Andrew K. answered • 07/03/19
Student-Athlete and Physics/Computer Science Double Major at MIT
Velocity is the time derivative of position so we can write v = dy/dt. Likewise, acceleration is the time derivative of velocity, so a = dv/dt. In this case the acceration is g, so g = dv/dt. Rearranging the terms, we get g * dt = dv, and integrating both sides (keeping in mind that g is a constant) we get that v = g * t + C for some constant C. We can solve for t by saying that t = 0 is the time when the object is dropped, so the object initially at t = 0 has velocity of 0. Therefore we get 0 = g * 0 + C, so C = 0 and v = g * t.

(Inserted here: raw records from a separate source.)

Target: PI4KB
Organism: Homo sapiens
Identifier: Q9UBF8
Protein name: Phosphatidylinositol 4-kinase beta

Regulation collected from pathway and interaction resources:
- PRKD1 (Serine/threonine-protein kinase D1) activates PI4KB [HPRD, PhosphoSite, REACH, RLIMS-P, SIGNOR, iPTMnet, phosphoELM; PMID 26459638, 28495678, 33090289, 16912074, 23572552]
- PRKD2 (Serine/threonine-protein kinase D2) activates PI4KB [HPRD, PhosphoSite, SIGNOR, iPTMnet, phosphoELM; PMID 11277933, 16100512, 16606619, 16912074]
- CDK1 (Cyclin-dependent kinase 1) acts on PI4KB [HPRD, Kinexus, PhosphoSite, iPTMnet, phosphoELM; PMID 18220336]
- PKD1 (Polycystin-1) acts on PI4KB [Kinexus; PMID 18669648]
- PKD2 (Polycystin-2) acts on PI4KB [Kinexus; PMID 18669648]
- STK38 (Serine/threonine-protein kinase 38) activates PI4KB [SIGNOR, iPTMnet; PMID 22445341]
- Signalling regulators without a cited paper, each activates PI4KB: EEF1A2, ITGAV, ITGB3, VTN [Wang]
- AR (Androgen receptor) regulates transcription of PI4KB [HTRIdb; PMID 20610535]
- FOXP3 (Forkhead box protein P3) regulates transcription of PI4KB [HTRIdb; PMID 20554955]
- Phosphorylation at Ser266 by CDK1 [KEA, PhosphoSite; PMID 18220336]
- Phosphorylation at Ser277 by STK38 [PhosphoSite, SIGNOR; PMID 22445341]
- Phosphorylation at Ser294 by PRKD1 [PhosphoSite, REACH, RLIMS-P, SIGNOR; PMID 16912074, 23572552]; PRKD2 [PhosphoSite, SIGNOR; PMID 16912074]; PKD1 [KEA; PMID 18669648]; PKD2 [KEA; PMID 18669648]
- Binding partners, no direction known: ACBD3 [HINT, Lit-BM-17; PMID 22124328, 23572552, 27009356]; NCS1 [BioGRID, HPRD, SPIKE; PMID 14607934, 11526106, 12244129, 16189514]; RAB11A [DIP, HINT, IntAct; PMID 24876499, 26756197, 26885694]; YWHAB [HINT, HPRD, IntAct, SPIKE; PMID 15324660, 17353931, 24255178, 33961781, 35271311, 17145710]; YWHAG [HINT, HPRD, IntAct, SPIKE; PMID 15324660, 17353931, 33961781, 35271311, 36931259, 17145710]; YWHAQ [DOMINO, HINT, HPRD, IntAct, SPIKE; PMID 15324660, 16912074, 17353931, 33961781, 35271311, 36931259, 17145710]

Intercellular roles and location: intracellular, receptor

We can now plug this into out first equation to get g * t = dy/dt, then we rearrange the terms to get g * t * dt = dy. Integrating both sides we get (g * t^2) / 2 + C = y. Using the fact that at time t = 0, the object is at y = 150, we get C = 150, so y = (g * t^2) / 2 + 150. We can now use this equation to solve for what time the object will hit the ground (y = 0). This gives us 0 = (-9.8 * t^2) / 2 + 150, so t = sqrt(300/9.8). Plugging this back into our equation for v, we get v = -9.8 * sqrt(300/9.8), so v = -sqrt(2940).
Therefore the final velocity when the ball hits the ground is v = -54.22 m/s.
Hope this helps! Let me know if I need to explain anything.